Depois desta carta aconteceu o que relata Clemente de Roma: "Ensinou a justiça a todo o mundo e,
depois de chegar à fronteira do pôr do sol e dar testemunho diante de reis e governantes, saiu deste mundo
e foi recebido nos lugares santos" (5,5-7).

CONCLUSÃO
Paulo é um judeu entusiasmado pelo Deus de Israel, por sua fé, por seu povo. Ele não pode
aceitar que seu povo seja enganado por um novo grupo religioso que se baseia na mentira de
uma ressurreição não acontecida. Seu ardor o leva a lutar contra os trapaceiros e a defender os
que estavam sendo desviados da tradição de seus pais. Um homem assim só podia mudar com
uma experiência muito forte. Ele a tem no caminho de Damasco. Precisa ser derrubado para se
dar conta da nova realidade que está diante dele. Ele existe, Ele está vivo, Ele é real, Deus o
revela em Paulo. A partir desse momento, resta-lhe ser lógico e viver em consonância com o que
lhe fora revelado.

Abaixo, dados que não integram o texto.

(R)-pantothenate biosynthesis in Ureibacillus manganicus DSM 26584

Class: Cofactor biosynthesis. Proteins placed by automatic annotation (unreviewed entries).

Sub-pathway: (R)-pantoate from 3-methyl-2-oxobutanoate
Step 1 of 2: 3-methyl-2-oxobutanoate hydroxymethyltransferase (EC 2.1.2.11). Genes: panB (CD29_05365, A0A0A3IXH5)
  (6R)-5,10-methylene-5,6,7,8-tetrahydrofolate + 3-methyl-2-oxobutanoate + H2O = 2-dehydropantoate + (6S)-5,6,7,8-tetrahydrofolate [RHEA:11824]
Step 2 of 2: 2-dehydropantoate 2-reductase (EC 1.1.1.169). Genes: CD29_07835 (A0A0A3I8Z8), CD29_00740 (A0A0A3J066)
  (R)-pantoate + NADP(+) = 2-dehydropantoate + NADPH + H(+) [RHEA:16233]

Sub-pathway: beta-alanine from L-aspartate
Step 1 of 1: aspartate 1-decarboxylase (EC 4.1.1.11). Genes: panD (CD29_05355, A0A0A3I7N0)
  L-aspartate + H(+) = beta-alanine + CO2 [RHEA:19497]

Sub-pathway: (R)-pantothenate from (R)-pantoate and beta-alanine
Step 1 of 1: pantoate--beta-alanine ligase (AMP-forming) (EC 6.3.2.1). Genes: panC (CD29_05360, A0A0A3I3Z8)
  (R)-pantoate + beta-alanine + ATP = (R)-pantothenate + AMP + diphosphate + H(+) [RHEA:10912]
One subsystem of AGORA2 Paenibacillus ihumii DSM 100664, a genome-scale metabolic model of Paenibacillus ihumii DSM 100664, version 2.01: 14 reactions and 28 genes.
Reactions are grouped by the subsystem they have in other AGORA2 strains.

reaction | equation | compartment | EC | gene rule | PMID
D-Fructose 1-Phosphate D-Glyceraldehyde-3-Phosphate-Lyase | D-Fructose 1-phosphate <=> Dihydroxyacetone phosphate + D-Glyceraldehyde | cytoplasm | 4.1.2.13 | BN2762_RS02450 | -
L-fuculose 1-phosphate aldolase | L-Fuculose 1-phosphate <=> Dihydroxyacetone phosphate + (S)-lactaldehyde | cytoplasm | 4.1.2.17 | BN2762_RS03675 | -
Rhamnulose-1-phosphate aldolase | L-Rhamnulose 1-phosphate <=> Dihydroxyacetone phosphate + (S)-lactaldehyde | cytoplasm | 4.1.2.19 | (BN2762_RS16850 and BN2762_RS16850) or BN2762_RS18315 | -
L-fucose isomerase | L-fucose <=> L-fuculose | cytoplasm | 5.3.1.25 | BN2762_RS15725 or BN2762_RS03680 | -
Hexokinase (D-Mannose:ATP) | ATP + D-Mannose => ADP + H+ + D-Mannose 6-phosphate | cytoplasm | 2.7.1.1, 2.7.1.7 | - | -
Mannose-6-Phosphate Isomerase | D-Mannose 6-phosphate <=> D-Fructose 6-phosphate | cytoplasm | 5.3.1.8 | BN2762_RS13715 | -
mannitol-1-phosphate 5-dehydrogenase | D-Mannitol 1-phosphate + NAD+ <=> D-Fructose 6-phosphate + H+ + NADH | cytoplasm | 1.1.1.17 | BN2762_RS23590 or BN2762_RS17895 | -
sorbitol-6-phosphate dehydrogenase | NAD+ + D-Sorbitol 6-phosphate <=> D-Fructose 6-phosphate + H+ + NADH | cytoplasm | 1.1.1.140 | BN2762_RS23615 | -
Phosphomannomutase | D-Mannose 1-phosphate <=> D-Mannose 6-phosphate | cytoplasm | 5.4.2.8 | BN2762_RS11740 or BN2762_RS05840 | -
Alpha-galactosidase (EC 3.2.1.22) | H2O + mannotriose (beta-1,4) <=> D-Galactose + Melibiose | cytoplasm | 3.2.1.22 | BN2762_RS23340 or BN2762_RS19425 or BN2762_RS06575 or BN2762_RS07020 or BN2762_RS12840 or BN2762_RS10590 or BN2762_RS23325 | -
rhamnulokinase | ATP + L-Rhamnulose => ADP + H+ + L-Rhamnulose 1-phosphate | cytoplasm | 2.7.1.5 | BN2762_RS16845 or BN2762_RS03670 | -
D-Sorbitol Dehydrogenase (D-Fructose Producing) | NAD+ + D-glucitol => D-Fructose + H+ + NADH | cytoplasm | 1.1.1.14, 1.1.1.15 | BN2762_RS25220 or BN2762_RS11865 | -
Hexokinase (D-Fructose:ATP) | ATP + D-Fructose => ADP + D-Fructose 6-phosphate + H+ | cytoplasm | 2.7.1.1, 2.7.1.4 | BN2762_RS12075 or BN2762_RS10400 or BN2762_RS10720 or BN2762_RS17100 | -
xylose isomerase | D-glucose <=> D-Fructose | cytoplasm | 5.3.1.5 | BN2762_RS10295 | -

Genes: BN2762_RS02450, BN2762_RS15725, BN2762_RS03680, BN2762_RS03675, BN2762_RS12075, BN2762_RS10400, BN2762_RS10720, BN2762_RS17100, BN2762_RS23590, BN2762_RS17895, BN2762_RS13715, BN2762_RS23340, BN2762_RS19425, BN2762_RS06575, BN2762_RS07020, BN2762_RS12840, BN2762_RS10590, BN2762_RS23325, BN2762_RS11740, BN2762_RS05840, BN2762_RS16845, BN2762_RS03670, BN2762_RS16850, BN2762_RS18315, BN2762_RS25220, BN2762_RS11865, BN2762_RS23615, BN2762_RS10295

Subsystem: Fructose and mannose metabolism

O mesmo entusiasmo se concentra em Jesus, o absoluto de sua vida, que ele
deve anunciar até os confins da terra. Nada o detém, nada o separa do amor de Cristo. É o
genuíno filho do Vento que sopra onde quer. É um homem livre que tudo pode naquele que lhe dá
força. O sofrimento o acompanha, sobretudo o da incompreensão por parte de irmãos cristãos,
mas ele deixa o que fica para trás e segue rumo ao alvo. Combate um bom combate, completa a
corrida e guarda a fé. E hoje, morto, continua a falar.